The biggest regret of my life was that I never got to send Uncle Jack a book. He died before his last letter had even reached me.
It was awful to feature someone dying from dysentery, especially Uncle Jack, who probably came out of Grandma Marian’s womb with a grin on his face. I couldn’t ever remember him acting low-down.
Folks liked to comment on our similar dispositions and how they made us as close as any niece and uncle could be without it seem- ing sinful. His big hand on my head was a constant reminder of his need to father, and of my need to be parented. We knew this about each other, but never quite said so. It was just there, hover- ing between us as thick as the humidity on an Edenton noon in August, this paucity of attention from my own mama and daddy.

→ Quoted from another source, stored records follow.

- L-Glutamyl-tRNA(Glu) + H+ + NADPH => L-Glutamate 1-semialdehyde + NADP+ + TRNA (Glu) in the cytosol. Glutamyl-tRNA reductase (EC 1.2.1.70), encoded by WP_015443346.1.
- L-Glutamate 1-semialdehyde <=> 5-Amino-4-oxopentanoate in the cytosol. Glutamate-1-semialdehyde aminotransferase (EC 5.4.3.8), encoded by WP_015443340.1.
- 2 5-Amino-4-oxopentanoate => H+ + 2 H2O + Porphobilinogen in the cytosol. Porphobilinogen synthase (EC 4.2.1.24), encoded by WP_015443341.1.
- H2O + 4 Porphobilinogen => Hydroxymethylbilane + 4 Ammonium in the cytosol. Hydroxymethylbilane synthase (EC 4.3.1.8), encoded by WP_083908477.1.
- Hydroxymethylbilane => H2O + Uroporphyrinogen III in the cytosol. Uroporphyrinogen-III synthase (EC 4.2.1.75), encoded by WP_083908476.1.
- 2 S-Adenosyl-L-methionine + Uroporphyrinogen III => 2 S-Adenosyl-L-homocysteine + Dihydrosirohydrochlorin + H+ in the cytosol. Uroporphyrinogen methyltransferase (EC 2.1.1.107), encoded by WP_015443067.1 or WP_015443070.1 or WP_083908476.1.
- Dihydrosirohydrochlorin + NAD+ => H+ + NADH + Sirohydrochlorin in the cytosol. Sirohydrochlorin dehydrogenase (NAD) (EC 1.3.1.76), encoded by WP_015443067.1 or WP_015443070.1.
- Fe2+ + Sirohydrochlorin => 3 H+ + Siroheme in the cytosol. Sirohydrochlorin ferrochelatase (EC 4.99.1.4), encoded by WP_015443067.1 or WP_015443070.1.
- Dihydrosirohydrochlorin + NAD+ => H+ + NADH + Sirohydrochlorin 2 in the cytosol. SHCHD3, encoded by WP_015443070.1.
- 4 H+ + Uroporphyrinogen III => 4 CO2 + Coproporphyrinogen III in the cytosol. Uroporphyrinogen decarboxylase (uroporphyrinogen III) (EC 4.1.1.37), encoded by WP_015440496.1.
- Coproporphyrinogen III + 2 H+ + O2 => 2 CO2 + 2 H2O + Protoporphyrinogen IX in the cytosol. Coproporphyrinogen oxidase (O2 required) (EC 1.3.3.3), encoded by WP_015441676.1.
- 1.5 O2 + Protoporphyrinogen IX => 3 H2O + Protoporphyrin in the cytosol. Protoporphyrinogen oxidase (aerobic) (EC 1.3.3.4), encoded by WP_015440495.1 or WP_015440609.1 or WP_015442531.1.
- Fe2+ + Protoporphyrin => 2 H+ + Protoheme in the cytosol. Ferrochelatase (EC 4.99.1.1), encoded by WP_015439869.1.
- L-Glutamate + 2-Oxo-3-hydroxy-4-phosphobutanoate <=> 2-Oxoglutarate + O-Phospho-4-hydroxy-L-threonine in the cytosol. O-Phospho-4-hydroxy-L-threonine:2-oxoglutarate aminotransferase (EC 2.6.1.52), encoded by WP_015440714.1.
- H2O + O-Phospho-4-hydroxy-L-threonine => 4-Hydroxy-L-threonine + Phosphate in the cytosol. 4-Hydroxy-L-threonine synthase (EC 4.2.3.1), encoded by WP_015440596.1.
- 4-Hydroxy-L-threonine + ATP => ADP + H+ + O-Phospho-4-hydroxy-L-threonine in the cytosol. 4-Hydroxy-L-threonine kinase (EC 2.7.1), no gene assigned.
- 2-Demethylmenaquinol 8 + S-Adenosyl-L-methionine => S-Adenosyl-L-homocysteine + H+ + Menaquinol 8 in the cytosol. S-adenosylmethione:2-demthylmenaquinole methyltransferase (menaquinone 8) (EC 2.1.1.163), encoded by WP_015441964.1.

We all lived in the same house, but Mama and Daddy made their true homes inside their minds, with the front doors closed to all but themselves.
In spite of this coldness, there was a spirit in me that seeked out the heat. I’d meander through the outbuildings to find my uncle, and the slaves would point him out to me with pity on their faces. Even they knew that I was starved for affection; even they knew that Uncle Jack would welcome his niece by pulling her onto his stallion with an easy tug on her reaching arm.
It didn’t feel wrong that I loved my uncle more than my own daddy. And when he died, I lost a father.